Выставка на вокзале Вестэнд открылась и, кажется, всем понравилась. Во всяком случае, событие получилось, что называется, знаковое, то есть не лишенное некоторой исторической ауры, и собралась довольно большая тусовка всех – а кто, собственно? Величественный и проницательный Боря Гройс в наброшенном на плечи пиджаке, медлительным голосом излагающий глубокие философские конструкции, в сопровождении отнюдь не медлительной кудрявой жены Натальи, весело всех фотографирующей. Американка Джейми Гембрелл, всеобщая подруга. Рита и Витя Тупицыны – Рита черноглазая, как бы тоже американская, Витя высокий, похожий на де Голля, тоже излагающий проницательные и эрудированные философские пассажи необычайным и неторопливым голосом, как бы с легким небесным акцентом. Галерист Натан Федоровский, впоследствии повесившийся у себя в галерее (по другой версии, его убили), скромно-смешливая Сабина Хэнсген, накручивающая на палец свои локоны, веселый, хитроумно заикающийся Бакштейн. Георг Витте. Соломон. Других не помню. Какие-то профессора, галеристы, коллекционеры, журналисты, как водится. Ну и, конечно, главный фюрер мероприятия Лиза Шмитц, женщина добрейшей души, но суровая на вид, не упустившая возможности продемонстрировать публике свое физически крепкое нагое тело.
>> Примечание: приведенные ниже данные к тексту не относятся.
Compounds and their targets, Probes & Drugs
Organism: Homo sapiens
Each line gives the genes, then the name.

MAOA (biochemical pActivity 5.18); MAOB (biochemical pActivity 6.89) -> PD177783
MAOA (biochemical pActivity 5.2); MAOB (biochemical pActivity 4.0) -> PD242572
MAOA (biochemical pActivity 5.24) -> PD183068
MAOA (biochemical pActivity 5.25) -> PD178791
MAOA (biochemical pActivity 5.25); MAOB (biochemical pActivity 5.85) -> (E)-5-(3-Chlorostyryl)isatin
MAOA (biochemical pActivity 5.28) -> ALEPH (hydrochloride)
MAOA (biochemical pActivity 5.41); MAOB (biochemical pActivity 4.47) -> PD216735
MAOA (biochemical pActivity 5.42); MAOB (biochemical pActivity 5.59) -> (6-Benzyloxy-2-naphthyl)-2-aminopropane
MAOA (biochemical pActivity 5.44); MAOB (biochemical pActivity 5.31) -> PD188662
MAOA (biochemical pActivity 5.44); MAOB (biochemical pActivity 5.44) -> α-Amylase-IN-1
MAOA (biochemical pActivity 5.47); MAOB (biochemical pActivity 6.15) -> PD178936
MAOA (biochemical pActivity 5.49); DYRK1A (biochemical pActivity 7.09) -> AnnH31
MAOA (biochemical pActivity 5.57) -> Tovopyrifolin C
MAOA (biochemical pActivity 5.58); MAOB (biochemical pActivity 5.75) -> PD180400
MAOA (biochemical pActivity 5.6) -> PD183385
MAOA (biochemical pActivity 5.6); MAOB (biochemical pActivity 7.17) -> (+/-)-2-(4'-Butoxyphenyl)thiomorpholine
MAOA (biochemical pActivity 5.62); MAOB (biochemical pActivity 8.83) -> PD181090
MAOA (biochemical pActivity 5.66); MAOB (biochemical pActivity 5.0) -> PD186929
MAOA (biochemical pActivity 5.7); MAOB (biochemical pActivity 6.28); TNKS (biochemical pActivity 6.5) -> PD235610
MAOA (biochemical pActivity 5.72); KDM1A (covalent; biochemical pActivity 6.11); MAOB (biochemical pActivity 6.72) -> PD138887
MAOA (biochemical pActivity 5.75) -> DECURSIN
MAOA (biochemical pActivity 5.77) -> Alternariol monomethyl ether
MAOA (biochemical pActivity 5.8) -> PD186701
MAOA (biochemical pActivity 5.82) -> (6-Butoxy-2-naphthyl)-2-aminopropane
MAOA (biochemical pActivity 5.82); MAOB (biochemical pActivity 7.51) -> PD232618
MAOA (biochemical pActivity 5.85); DRD2 (cellular pActivity 5.2) -> PD217545
MAOA (biochemical pActivity 5.89); KDM1A (covalent; biochemical pActivity 6.66); MAOB (biochemical pActivity 4.9) -> PD138861
MAOA (biochemical pActivity 5.91); MAOB (biochemical pActivity 4.21) -> PD178332
MAOA (biochemical pActivity 5.92); MAOB (biochemical pActivity 7.04) -> PD231453
MAOA (biochemical pActivity 5.96); MAOB (biochemical pActivity 6.57) -> PD217881
MAOA (biochemical pActivity 6.0); MAOB (biochemical pActivity 4.64) -> PD182630
MAOA (biochemical pActivity 6.0); MAOB (biochemical pActivity 8.09) -> MMV665934
MAOA (biochemical pActivity 6.01); NOTUM (biochemical pActivity 5.31) -> PD216931
MAOA (biochemical pActivity 6.08); MAOB (biochemical pActivity 8.95) -> PD230321
MAOA (biochemical pActivity 6.12); MAOB (biochemical pActivity 4.13) -> PD182128
MAOA (biochemical pActivity 6.15); MAOB (biochemical pActivity 4.6) -> PD186865
MAOA (biochemical pActivity 6.16); MAOB (biochemical pActivity 8.97); ACHE (biochemical pActivity 5.52) -> PD227321
MAOA (biochemical pActivity 6.1; cellular pActivity 6.54); MAOB (biochemical pActivity 7.96; cellular pActivity 8.39) -> PF9601N
MAOA (biochemical pActivity 6.22) -> PD187259
MAOA (biochemical pActivity 6.22) -> Thioxanthen-9-one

Сергей Ануфриев и ПП во время инспекции города Западный Берлин. Осень 1988 года
Мы с Сережей Ануфриевым тоже сделали перформанс, максимально идиотский, конечно. Перед публикой мы установили стол, ломящийся от разных яств. Мы сидели за столом перед публикой, как бы что-то рассказывая, но при этом постоянно ели, жевали что-то, из-за чего речь наша становилась почти непостижимой. А может быть, мы ничего не говорили, а только молча ели, – помню смутно. Сережа Волков снимал наш перформанс на камеру, где-то должна быть запись. Он вообще довольно много снимал тогда в Берлине – на этих видео я похож на бородатого бобра, находящегося в полубессознательном состоянии. Хотя Эндрю Соломон в своем романе описал меня как щенка-переростка, громоздящегося за спиной Ануфриева. Так оно и было, вот только был я щенком не собачьим, а скорее лисячьим, который не только прятался за спинами других людей, но еще и заметал свои следы пушистым хвостом.
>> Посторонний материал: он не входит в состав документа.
- FGF8: Kallmann syndrome (ORPHA:478, occasional)
- GABRG2: developmental and epileptic encephalopathy, 74 (OMIM:618396, 3/8); Non-specific early-onset epileptic encephalopathy (ORPHA:442835, occasional)
- EIF3F: intellectual developmental disorder, autosomal recessive 67 (OMIM:618295, 1/21)
- ERCC1: Cockayne syndrome type 2 (ORPHA:90322, occasional); cerebrooculofacioskeletal syndrome 4 (OMIM:610758, 1/1)
- MAP2K1: cardiofaciocutaneous syndrome 3 (OMIM:615279); cardiofaciocutaneous syndrome 1 (OMIM:115150, 5/17); Cardiofaciocutaneous syndrome (ORPHA:1340, frequent)
- LRPPRC: congenital lactic acidosis, Saguenay-Lac-Saint-Jean type (OMIM:220111, 1/10)
- PEX6: Infantile Refsum disease (ORPHA:772, frequent); Autosomal recessive spinocerebellar ataxia-blindness-deafness syndrome (ORPHA:95433, frequent); Neonatal adrenoleukodystrophy (ORPHA:44, very frequent); 2 more
- HPS5: Hermansky-Pudlak syndrome 5 (OMIM:614074, 2/4)
- KIAA1549: Retinitis pigmentosa (ORPHA:791, very frequent)
- FANCL: Fanconi anemia (ORPHA:84, occasional)
- YARS1: neurologic, endocrine, and pancreatic disease, multisystem, infantile-onset 2 (OMIM:619418, 7/8)
- OCLN: pseudo-TORCH syndrome 1 (OMIM:251290)
- UBE3A: Angelman syndrome (OMIM:105830)
- AP4E1: hereditary spastic paraplegia 51 (OMIM:613744)
- GOSR2: muscular dystrophy, congenital, with or without seizures (OMIM:620166, 3/3)
- ESCO2: Roberts syndrome (ORPHA:3103, occasional)
- KCNC2: Non-specific early-onset epileptic encephalopathy (ORPHA:442835, occasional)
- CACNB4: epilepsy, idiopathic generalized, susceptibility to, 9 (OMIM:607682, 1/11)
- HSD17B10: HSD10 disease, infantile type (ORPHA:391428, occasional); HSD10 mitochondrial disease (OMIM:300438)

Genes in whose patients this phenotype was looked for and not seen (19):
- SPART (spartin): Troyer syndrome (OMIM:275900, 0/2)
- RTN2 (reticulon 2): hereditary spastic paraplegia 12 (OMIM:604805, 0/3)
- RNU5B-1 (RNA, U5B small nuclear 1): neurodevelopmental disorder with seizures and joint laxity (OMIM:621302, 0/6)
- RGS9BP (regulator of G protein signaling 9 binding protein): prolonged electroretinal response suppression 2 (OMIM:620344, 0/4)
- NAGLU (N-acetyl-alpha-glucosaminidase): Charcot-Marie-Tooth disease axonal type 2V (OMIM:616491, 0/17)
- CLDN16 (claudin 16): renal hypomagnesemia 3 (OMIM:248250, 0/5)
- TRIM44 : aniridia 3 (OMIM:617142, 0/8)
- WDR35 : cranioectodermal dysplasia 2 (OMIM:613610, 0/2)
- GNB3 (G protein subunit beta 3): congenital stationary night blindness 1H (OMIM:617024, 0/4)
- PPFIA3 (PPFI scaffold protein A3): PPFIA3-related neurodevelopmental disorder (OMIM:621122, 0/5)
- AHR : foveal hypoplasia 3 (OMIM:620958, 0/1)
- KCNC3 : spinocerebellar ataxia type 13 (OMIM:605259, 0/21)
- CACHD1 (cache domain containing 1): Davis-Wells syndrome (OMIM:621566, 0/4)
- EEFSEC : neurodevelopmental disorder with progressive spasticity and brain abnormalities (OMIM:621102, 0/7)
- DAGLA : benign paroxysmal tonic upgaze of childhood with ataxia (OMIM:168885, 0/2)
- RIPOR2 (RHO family interacting cell polarization regulator 2): autosomal recessive nonsyndromic hearing loss 104 (OMIM:616515, 0/6)
- GJC2 : hereditary spastic paraplegia 44 (OMIM:613206, 0/3)
- KLC4 : early-childhood-onset neurodegeneration with retinitis pigmentosa, sensorineural hearing loss, and demyelinating peripheral neuropathy (OMIM:621129, 0/1)
- VRK1 : neuronopathy, distal hereditary motor, autosomal recessive 10 (OMIM:620542, 0/2)

Further genes annotated to more specific terms (111):
- ACBD5 (acyl-CoA binding domain containing 5)
- ARHGEF2 (Rho/Rac guanine nucleotide exchange factor 2)
- ASH1L (ASH1 like histone lysine methyltransferase)
- ATG5 (autophagy related 5)
- ATOH7 (atonal bHLH transcription factor 7)
- ATP6V1B2 (ATPase H+ transporting V1 subunit B2)
- ATXN3 (ataxin 3)
- BAZ1B (bromodomain adjacent to zinc finger domain 1B)
- BRAT1 (BRCA1 associated ATM activator 1)
- BUD23 (BUD23 rRNA methyltransferase and ribosome maturation factor)
- CCT3 (chaperonin containing TCP1 subunit 3)
- CHD8 (chromodomain helicase DNA binding protein 8)
- CLIP2 (CAP-Gly domain containing linker protein 2)
- CLTCL1 (clathrin heavy chain like 1)
- COQ5 (coenzyme Q5, methyltransferase)
- COX15 (cytochrome c oxidase assembly factor COX15)
- CWF19L1 (CWF19 like cell cycle control factor 1)
- DAGLA (diacylglycerol lipase alpha)
- DNAJC30 (DnaJ heat shock protein family (Hsp40) member C30)
- DNMBP (dynamin binding protein)
- DPP6 (dipeptidyl peptidase like 6)
- EEFSEC (eukaryotic elongation factor, selenocysteine-tRNA specific)
- EIF4H (eukaryotic translation initiation factor 4H)
- ELN (elastin)
- ERLIN2 (ER lipid raft associated 2)
- EXOSC5 (exosome component 5)
- FAT2 (FAT atypical cadherin 2)
- FGF14 (fibroblast growth factor 14)
- FKBP6 (FKBP prolyl isomerase family member 6 (inactive))
- FRMD7 (FERM domain containing 7)
- GATA3 (GATA binding protein 3)
- GBA1 (glucosylceramidase beta 1)
- GCH1 (GTP cyclohydrolase 1)
- GDAP2 (ganglioside induced differentiation associated protein 2)
- GFER (growth factor, augmenter of liver regeneration)
- GRIK2 (glutamate ionotropic receptor kainate type subunit 2)
- GRM1 (glutamate metabotropic receptor 1)
- GRM6 (glutamate metabotropic receptor 6)
- GTF2I (general transcription factor IIi)
- GTF2IRD1 (GTF2I repeat domain containing 1)
- GTF2IRD2 (GTF2I repeat domain containing 2)
- HARS1 (histidyl-tRNA synthetase 1)
- HMGB3 (high mobility group box 3)
- HPS4 (HPS4 biogenesis of lysosomal organelles complex 3 subunit 2)
- IDH1 (isocitrate dehydrogenase (NADP(+)) 1)
- IMPDH2 (inosine monophosphate dehydrogenase 2)
- IQSEC2 (IQ motif and Sec7 domain ArfGEF 2)
- KCNH1 (potassium voltage-gated channel subfamily H member 1)
- KCNN2 (potassium calcium-activated channel subfamily N member 2)
- KCNV2 (potassium voltage-gated channel modifier subfamily V member 2)
- KDM6B (lysine demethylase 6B)
- KIF1C (kinesin family member 1C)
- KIF5A (kinesin family member 5A)
- KLC4 (kinesin light chain 4)
- KRT14 (keratin 14)
- KRT5 (keratin 5)
- LARGE1 (LARGE xylosyl- and glucuronyltransferase 1)
- LIMK1 (LIM domain kinase 1)
- MARS2 (methionyl-tRNA synthetase 2, mitochondrial)
- METTL27 (methyltransferase like 27)
- MPC1 (mitochondrial pyruvate carrier 1)
- MPDZ (multiple PDZ domain crumbs cell polarity complex component)
- MRE11 (MRE11 double strand break repair nuclease)
- MRPL12 (mitochondrial ribosomal protein L12)
- NCF1 (neutrophil cytosolic factor 1)
- NEDD4L (NEDD4 like E3 ubiquitin protein ligase)
- NPHP4 (nephrocystin 4)
- NR4A2 (nuclear receptor subfamily 4 group A member 2)
- NSUN2 (NOP2/Sun RNA methyltransferase 2)
- NUP54 (nucleoporin 54)
- NUP62 (nucleoporin 62)
- OPN1SW (opsin 1, short wave sensitive)
- PAX7 (paired box 7)
- PDGFRB (platelet derived growth factor receptor beta)
- PET100 (PET100 cytochrome c oxidase chaperone)
- PIGQ (phosphatidylinositol glycan anchor biosynthesis class Q)
- PNPO (pyridoxamine 5'-phosphate oxidase)
- POLR3B (RNA polymerase III subunit B)
- PPOX (protoporphyrinogen oxidase)
- PPP1R21 (protein phosphatase 1 regulatory subunit 21)
- PPP2R5D (protein phosphatase 2 regulatory subunit B'delta)
- PRDX3 (peroxiredoxin 3)
- PRRT2 (proline rich transmembrane protein 2)
- PSAP (prosaposin)
- RBL2 (RB transcriptional corepressor like 2)
- RFC2 (replication factor C subunit 2)
- SLC18A3 (solute carrier family 18 member A3)
- SLC35B2 (solute carrier family 35 member B2)
- SNIP1 (Smad nuclear interacting protein 1)
- SPTBN4 (spectrin beta, non-erythrocytic 4)
- STX1A (syntaxin 1A)
- SUPT16H (SPT16 homolog, facilitates chromatin remodeling subunit)
- SURF1 (SURF1 cytochrome c oxidase assembly factor)
- TBL1XR1 (TBL1X/Y related 1)
- TBL2 (transducin beta like 2)
- TBP (TATA-box binding protein)
- TDP1 (tyrosyl-DNA phosphodiesterase 1)
- TELO2 (telomere maintenance 2)
- TENM3 (teneurin transmembrane protein 3)
- THG1L (tRNA-histidine guanylyltransferase 1 like)
- TMEM126A (transmembrane protein 126A)
- TMEM270 (transmembrane protein 270)
- TMEM63A (transmembrane protein 63A)
- TRAPPC6B (trafficking protein particle complex subunit 6B)
- TRPV6 (transient receptor potential cation channel subfamily V member 6)
- UBAP1 (ubiquitin associated protein 1)
- UCHL1 (ubiquitin C-terminal hydrolase L1)
- VLDLR (very low density lipoprotein receptor)
- VPS13D (vacuolar protein sorting 13 homolog D)
- VPS37D (VPS37D subunit of ESCRT-I)
- XRCC1 (X-ray repair cross complementing 1)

После открытия выставки мы надолго зависли в Берлине, пользуясь гостеприимством и добротой наших новых немецких друзей. Дни мы посвящали «инспекциям», то есть эйфорическим посещениям различных мест и мероприятий, а вечерами и ночами либо сидели в «Бомбоколори», болтая, куря и рисуя, либо тусовались и дэнсили в берлинских клубах, выпивали в барчиках, шлялись с девушками по ночным улицам. Из танцевальных мест того периода вспоминаю особенно дискотеку «Джангл», которую бешено любили наши местные друзья, – в этом заведении, по слухам, ничего не изменилось с 70-х годов: действительно, разнузданный дух 70-х там вроде бы вполне сохранился. Что же касается местечек чисто алкогольного направления, то здесь пальму первенства удерживал бар «Сокс» («Носки»): тесное пространство, где я в какой-то момент свел знакомство с одной отъехавшей, наполовину англо-американской компанией, состоявшей из психоделических прожигателей жизни, избравших Западный Берлин ареной для своего безбашенного и демонстративного существования. Это уже были люди, не имевшие к дисциплинированному арт-миру никакого отношения, скорее модники, денди, глэм-панки, короче, своего рода зародыши, эмбрионы того еще не развернувшегося тогда танцевально-музыкального движения, которое впоследствии, уже в 90-е годы, захлестнуло собою Берлин, обернувшись экстазийными техно-вечеринками, лав-парадами и прочими пестрыми и отстегнутыми мероприятиями столь массового и гигантского размаха, что они разве что в галлюцинаторном сне могли присниться западному берлинцу конца 80-х.